[Trehalose biosynthesis, D-glucose-1P => trehalose (module M00565, complete in this genome)]
Step 1: D-Glucose 1-phosphate <=> ADP-glucose. ATP + D-Glucose 1-phosphate <=> Diphosphate + ADP-glucose (R00948, EC 2.7.7.27). Catalysed by glucose-1-phosphate adenylyltransferase: glgC (LGH83_12905).
Step 2: ADP-glucose <=> Amylose. ADP-glucose + Amylose <=> ADP + Amylose (R02421, EC 2.4.1.21). Catalysed by starch synthase: glgA (LGH83_12900).
Step 3: Amylose <=> Starch (R02110, EC 2.4.1.18). Catalysed by 1,4-alpha-glucan branching enzyme: glgB (LGH83_12910).
Step 4: Starch <=> Maltodextrin. Starch + n H2O <=> (n+1) Maltodextrin (R11261, EC 3.2.1.68). Catalysed by isoamylase: glgX (LGH83_00005), glgX (LGH83_12890).
Step 5: Maltodextrin <=> 1-alpha-D-[(1->4)-alpha-D-Glucosyl](n-1)-alpha-D-glucopyranoside (R01824, EC 5.4.99.15). Catalysed by (1->4)-alpha-D-glucan 1-alpha-D-glucosylmutase: treY (LGH83_19890).
Step 6: 1-alpha-D-[(1->4)-alpha-D-Glucosyl](n-1)-alpha-D-glucopyranoside <=> alpha,alpha-Trehalose. 1-alpha-D-[(1->4)-alpha-D-Glucosyl](n-1)-alpha-D-glucopyranoside + H2O <=> alpha,alpha-Trehalose + Maltodextrin (R11256, EC 3.2.1.141). Catalysed by maltooligosyltrehalose trehalohydrolase: treZ (LGH83_16720).

[Adenine ribonucleotide degradation, AMP => Urate (module M00958, complete in this genome)]
Step 1: AMP <=> IMP. Reaction R00181. No gene of this genome is placed on this step.
Step 2: IMP <=> Inosine. IMP + H2O <=> Inosine + Orthophosphate (R01126, EC 3.1.3.5). Catalysed by 5'/3'-nucleotidase: surE (LGH83_03925).
Step 3: From the substrate of step 1: AMP <=> Adenosine. AMP + H2O <=> Adenosine + Orthophosphate (R00183, EC 3.1.3.5). Catalysed by 5'/3'-nucleotidase: surE.
Step 4: Adenosine <=> Inosine. Adenosine + H2O <=> Inosine + Ammonia (R01560, EC 3.5.4.4). Catalysed by purine-nucleoside/S-methyl-5'-thioadenosine phosphorylase / adenosine deaminase: pgeF (LGH83_13295).
Step 5: Inosine <=> Hypoxanthine. Inosine + Orthophosphate <=> Hypoxanthine + alpha-D-Ribose 1-phosphate (R01863, EC 2.4.2.1). Catalysed by purine-nucleoside phosphorylase: LGH83_07880; purine-nucleoside/S-methyl-5'-thioadenosine phosphorylase / adenosine deaminase: pgeF.
Step 6: Hypoxanthine <=> Xanthine. Hypoxanthine + NAD+ + H2O <=> Xanthine + NADH + H+ (R01768, EC 1.17.1.4). Catalysed by xanthine dehydrogenase YagR molybdenum-binding subunit: LGH83_10290, LGH83_10785, LGH83_14220; xanthine dehydrogenase YagS FAD-binding subunit: LGH83_10285, LGH83_10780, LGH83_14215; xanthine dehydrogenase small subunit: xdhA (LGH83_11715); xanthine dehydrogenase large subunit: xdhB (LGH83_11710); xanthine dehydrogenase YagT iron-sulfur-binding subunit: LGH83_10280, LGH83_10775, LGH83_14210.
Step 7: Xanthine <=> Urate. Xanthine + NAD+ + H2O <=> Urate + NADH + H+ (R02103, EC 1.17.1.4). Catalysed by xanthine dehydrogenase YagR molybdenum-binding subunit: LGH83_10290, LGH83_10785, LGH83_14220; xanthine dehydrogenase YagS FAD-binding subunit: LGH83_10285, LGH83_10780, LGH83_14215; xanthine dehydrogenase small subunit: xdhA; xanthine dehydrogenase large subunit: xdhB; xanthine dehydrogenase YagT iron-sulfur-binding subunit: LGH83_10280, LGH83_10775, LGH83_14210.

[Guanine ribonucleotide biosynthesis, IMP => GDP,GTP (module M00050, complete in this genome)]
Step 1: IMP <=> Xanthosine 5'-phosphate. IMP + NAD+ + H2O <=> Xanthosine 5'-phosphate + NADH + H+ (R01130, EC 1.1.1.205). Catalysed by IMP dehydrogenase: guaB (LGH83_04300).
Step 2: Xanthosine 5'-phosphate <=> GMP. ATP + Xanthosine 5'-phosphate + Ammonia <=> AMP + Diphosphate + GMP (R01230, EC 6.3.5.2). Catalysed by GMP synthase (glutamine-hydrolysing): guaA (LGH83_02475), LGH83_09840. Alternatively: ATP + Xanthosine 5'-phosphate + L-Glutamine + H2O <=> AMP + Diphosphate + GMP + L-Glutamate (R01231, EC 6.3.5.2). Catalysed by GMP synthase (glutamine-hydrolysing): guaA, LGH83_09840.
Step 3: GMP <=> GDP. ATP + GMP <=> ADP + GDP (R00332, EC 2.7.4.8). Catalysed by guanylate kinase: gmk (LGH83_03055).
Step 4: GDP <=> GTP. ATP + GDP <=> ADP + GTP (R00330, EC 2.7.4.6). Catalysed by nucleoside-diphosphate kinase: ndk (LGH83_03005).

[Pyrimidine ribonucleotide biosynthesis, UMP => UDP/UTP,CDP/CTP (module M00052, complete in this genome)]
Step 1: UMP <=> UDP. ATP + UMP <=> ADP + UDP (R00158, EC 2.7.4.22). Catalysed by uridylate kinase: pyrH (LGH83_04160).
Step 2: UDP <=> UTP. ATP + UDP <=> ADP + UTP (R00156, EC 2.7.4.6). Catalysed by nucleoside-diphosphate kinase: ndk.
Step 3: UTP <=> CTP. ATP + UTP + Ammonia <=> ADP + Orthophosphate + CTP (R00571, EC 6.3.4.2). Catalysed by CTP synthase: LGH83_03890. Alternatively: ATP + UTP + L-Glutamine + H2O <=> ADP + Orthophosphate + CTP + L-Glutamate (R00573, EC 6.3.4.2). Catalysed by CTP synthase: LGH83_03890.
Step 4: CTP <=> CDP. ATP + CDP <=> ADP + CTP (R00570, EC 2.7.4.6). Catalysed by nucleoside-diphosphate kinase: ndk.

[Histidine degradation, histidine => N-formiminoglutamate => glutamate (module M00045, complete in this genome)]
Step 1: L-Histidine <=> Urocanate. L-Histidine <=> Urocanate + Ammonia (R01168, EC 4.3.1.3). Catalysed by histidine ammonia-lyase: LGH83_14235, LGH83_16400, hutH (LGH83_16535).
Step 2: Urocanate <=> 4-Imidazolone-5-propanoate. 4-Imidazolone-5-propanoate <=> Urocanate + H2O (R02914, EC 4.2.1.49). Catalysed by urocanate hydratase: LGH83_16530.
Step 3: 4-Imidazolone-5-propanoate <=> N-Formimino-L-glutamate. 4-Imidazolone-5-propanoate + H2O <=> N-Formimino-L-glutamate (R02288, EC 3.5.2.7). Catalysed by imidazolonepropionase: hutI (LGH83_16540).
Step 4: N-Formimino-L-glutamate <=> N-Formyl-L-glutamate. N-Formimino-L-glutamate + H2O <=> N-Formyl-L-glutamate + Ammonia (R02286, EC 3.5.3.13). Catalysed by formimidoylglutamate deiminase: LGH83_16545.
Step 5: N-Formyl-L-glutamate <=> L-Glutamate. N-Formyl-L-glutamate + H2O <=> Formate + L-Glutamate (R00525, EC 3.5.1.68). Catalysed by N-formylglutamate deformylase: hutG (LGH83_06035).

[Coenzyme A biosynthesis, pantothenate => CoA (module M00120, complete in this genome)]
Step 1: Pantothenate <=> D-4'-Phosphopantothenate. ATP + Pantothenate <=> ADP + D-4'-Phosphopantothenate (R03018, EC 2.7.1.33). Catalysed by type I pantothenate kinase: coaA (LGH83_12675).
Step 2: D-4'-Phosphopantothenate <=> (R)-4'-Phosphopantothenoyl-L-cysteine. CTP + D-4'-Phosphopantothenate + L-Cysteine <=> CMP + Diphosphate + (R)-4'-Phosphopantothenoyl-L-cysteine (R04231, EC 6.3.2.5). Catalysed by phosphopantothenoylcysteine decarboxylase / phosphopantothenate---cysteine ligase: LGH83_18700.
Step 3: (R)-4'-Phosphopantothenoyl-L-cysteine <=> Pantetheine 4'-phosphate. (R)-4'-Phosphopantothenoyl-L-cysteine <=> Pantetheine 4'-phosphate + CO2 (R03269, EC 4.1.1.36). Catalysed by phosphopantothenoylcysteine decarboxylase / phosphopantothenate---cysteine ligase: LGH83_18700.
Step 4: Pantetheine 4'-phosphate <=> Dephospho-CoA. ATP + Pantetheine 4'-phosphate <=> Diphosphate + Dephospho-CoA (R03035, EC 2.7.7.3). Catalysed by pantetheine-phosphate adenylyltransferase: coaD (LGH83_03325).
Step 5: Dephospho-CoA <=> CoA. ATP + Dephospho-CoA <=> ADP + CoA (R00130, EC 2.7.1.24). Catalysed by dephospho-CoA kinase: coaE (LGH83_11510).

[Molybdenum cofactor biosynthesis, GTP => molybdenum cofactor (module M00880, complete in this genome)]
Step 1: GTP <=> (8S)-3',8-Cyclo-7,8-dihydroguanosine 5'-triphosphate. GTP + S-Adenosyl-L-methionine + Reduced acceptor <=> (8S)-3',8-Cyclo-7,8-dihydroguanosine 5'-triphosphate + 5'-Deoxyadenosine + L-Methionine + Acceptor (R09394, EC 4.1.99.22). Catalysed by GTP 3',8-cyclase: moaA (LGH83_02000).
Step 2: (8S)-3',8-Cyclo-7,8-dihydroguanosine 5'-triphosphate <=> Precursor Z. (8S)-3',8-Cyclo-7,8-dihydroguanosine 5'-triphosphate + H2O <=> Precursor Z + Diphosphate (R11372, EC 4.6.1.17). Catalysed by cyclic pyranopterin monophosphate synthase: moaC (LGH83_03830).
Step 3: Precursor Z <=> Molybdopterin. Precursor Z + 2 Thiocarboxy-[sulfur-carrier protein] <=> Molybdopterin + 2 Sulfur-carrier protein (R09395, EC 2.8.1.12). Catalysed by molybdopterin synthase catalytic subunit: LGH83_12875.
Step 4: Molybdopterin <=> Adenylated molybdopterin. ATP + Molybdopterin <=> Diphosphate + Adenylated molybdopterin (R09726, EC 2.7.7.75). Catalysed by molybdopterin adenylyltransferase: moaB (LGH83_06730).
Step 5: Adenylated molybdopterin <=> Molybdoenzyme molybdenum cofactor. Adenylated molybdopterin + Molybdate <=> Molybdoenzyme molybdenum cofactor + AMP + H2O (R09735, EC 2.10.1.1). Catalysed by molybdopterin molybdotransferase: LGH83_03835, LGH83_12750.

[Adenine ribonucleotide biosynthesis, IMP => ADP,ATP (module M00049, complete in this genome)]
Step 1: IMP <=> N6-(1,2-Dicarboxyethyl)-AMP. GTP + IMP + L-Aspartate <=> GDP + Orthophosphate + N6-(1,2-Dicarboxyethyl)-AMP (R01135, EC 6.3.4.4). Catalysed by adenylosuccinate synthase: LGH83_05735.
Step 2: N6-(1,2-Dicarboxyethyl)-AMP <=> AMP. N6-(1,2-Dicarboxyethyl)-AMP <=> Fumarate + AMP (R01083, EC 4.3.2.2). Catalysed by adenylosuccinate lyase: purB.
Step 3: AMP <=> ADP. ATP + AMP <=> 2 ADP (R00127, EC 2.7.4.3). Catalysed by adenylate kinase: LGH83_04980.
Step 4: ADP <=> ATP. ATP + NDP <=> ADP + Nucleoside triphosphate (R00331, EC 2.7.4.6). Catalysed by nucleoside-diphosphate kinase: ndk.

[C1-unit interconversion, prokaryotes (module M00140, complete in this genome)]
Step 1: Tetrahydrofolate <=> 5,10-Methylenetetrahydrofolate. 5,10-Methylenetetrahydrofolate + Glycine + H2O <=> Tetrahydrofolate + L-Serine (R00945, EC 2.1.2.1). Catalysed by glycine hydroxymethyltransferase: LGH83_03135.
Step 2: 5,10-Methylenetetrahydrofolate <=> 5,10-Methenyltetrahydrofolate. 5,10-Methylenetetrahydrofolate + NADP+ <=> 5,10-Methenyltetrahydrofolate + NADPH (R01220, EC 1.5.1.5). Catalysed by methylenetetrahydrofolate dehydrogenase (NADP+) / methenyltetrahydrofolate cyclohydrolase: folD (LGH83_06110).
Step 3: 5,10-Methenyltetrahydrofolate <=> 10-Formyltetrahydrofolate. 5,10-Methenyltetrahydrofolate + H2O <=> 10-Formyltetrahydrofolate + H+ (R01655, EC 3.5.4.9). Catalysed by methylenetetrahydrofolate dehydrogenase (NADP+) / methenyltetrahydrofolate cyclohydrolase: folD.
Step 4: 10-Formyltetrahydrofolate <=> Tetrahydrofolate. Tetrahydrofolate + Formate + ATP <=> ADP + Orthophosphate + 10-Formyltetrahydrofolate (R00943, EC 6.3.4.3). Catalysed by formate--tetrahydrofolate ligase: LGH83_10205.

[Entner-Doudoroff pathway, glucose-6P => glyceraldehyde-3P + pyruvate (module M00008, complete in this genome)]
Step 1: beta-D-Glucose 6-phosphate <=> D-Glucono-1,5-lactone 6-phosphate. Reaction R02736 (zwf), as in step 1 of module M00004.
Step 2: D-Glucono-1,5-lactone 6-phosphate <=> 6-Phospho-D-gluconate. Reaction R02035 (pgl), as in step 2 of module M00004.
Step 3: 6-Phospho-D-gluconate <=> 2-Dehydro-3-deoxy-6-phospho-D-gluconate. 6-Phospho-D-gluconate <=> 2-Dehydro-3-deoxy-6-phospho-D-gluconate + H2O (R02036, EC 4.2.1.12). Catalysed by phosphogluconate dehydratase: edd (LGH83_17865).
Step 4: 2-Dehydro-3-deoxy-6-phospho-D-gluconate <=> D-Glyceraldehyde 3-phosphate + Pyruvate (R05605, EC 4.1.2.14). Catalysed by 2-dehydro-3-deoxyphosphogluconate aldolase / (4S)-4-hydroxy-2-oxoglutarate aldolase: eda (LGH83_09160).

▶ WHAT TO PRODUCE:
Above are the records; please copy exactly their first line and each line after it through the line containing "Step 2: ADP-glucose", and no line after that.

▶ ANSWER FOR THIS EXERCISE:
[Trehalose biosynthesis, D-glucose-1P => trehalose (module M00565, complete in this genome)]
Step 1: D-Glucose 1-phosphate <=> ADP-glucose. ATP + D-Glucose 1-phosphate <=> Diphosphate + ADP-glucose (R00948, EC 2.7.7.27). Catalysed by glucose-1-phosphate adenylyltransferase: glgC (LGH83_12905).
Step 2: ADP-glucose <=> Amylose. ADP-glucose + Amylose <=> ADP + Amylose (R02421, EC 2.4.1.21). Catalysed by starch synthase: glgA (LGH83_12900).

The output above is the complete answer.